/---

Protein lipoylation via endogenous pathway in Pseudomonas japonica

Class: Protein modification. Proteins placed by automatic annotation (unreviewed entries).

Sub-pathway: protein N(6)-(lipoyl)lysine from octanoyl-[acyl-carrier-protein]
Step 1 of 2: lipoyl(octanoyl) transferase (EC 2.3.1.181). Genes: lipB (SAMN05444352_107152, A0A239E8J3)
  octanoyl-[ACP] + L-lysyl-[protein] = N(6)-octanoyl-L-lysyl-[protein] + holo-[ACP] + H(+) [RHEA:17665]
Step 2 of 2: lipoyl synthase (EC 2.8.1.8). Genes: lipA (SAMN05444352_107151, A0A239EA56), lipA (SAMN05444352_12746, A0A239KL50)
  [[Fe-S] cluster scaffold protein carrying a second [4Fe-4S](2+) cluster] + N(6)-octanoyl-L-lysyl-[protein] + 2 oxidized [2Fe-2S]-[ferredoxin] + 2 S-adenosyl-L-methionine + 4 H(+) = [[Fe-S] cluster scaffold protein] + N(6)-[(R)-dihydrolipoyl]-L-lysyl-[protein] + 4 Fe(3+) + 2 hydrogen sulfide + 2 5'-deoxyadenosine + 2 L-methionine + 2 reduced [2Fe-2S]-[ferredoxin] [RHEA:16585]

\---

Exercise: Retype all of the data exactly. Leave nothing out.

Response for this exercise:
Protein lipoylation via endogenous pathway in Pseudomonas japonica

Class: Protein modification. Proteins placed by automatic annotation (unreviewed entries).

Sub-pathway: protein N(6)-(lipoyl)lysine from octanoyl-[acyl-carrier-protein]
Step 1 of 2: lipoyl(octanoyl) transferase (EC 2.3.1.181). Genes: lipB (SAMN05444352_107152, A0A239E8J3)
  octanoyl-[ACP] + L-lysyl-[protein] = N(6)-octanoyl-L-lysyl-[protein] + holo-[ACP] + H(+) [RHEA:17665]
Step 2 of 2: lipoyl synthase (EC 2.8.1.8). Genes: lipA (SAMN05444352_107151, A0A239EA56), lipA (SAMN05444352_12746, A0A239KL50)
  [[Fe-S] cluster scaffold protein carrying a second [4Fe-4S](2+) cluster] + N(6)-octanoyl-L-lysyl-[protein] + 2 oxidized [2Fe-2S]-[ferredoxin] + 2 S-adenosyl-L-methionine + 4 H(+) = [[Fe-S] cluster scaffold protein] + N(6)-[(R)-dihydrolipoyl]-L-lysyl-[protein] + 4 Fe(3+) + 2 hydrogen sulfide + 2 5'-deoxyadenosine + 2 L-methionine + 2 reduced [2Fe-2S]-[ferredoxin] [RHEA:16585]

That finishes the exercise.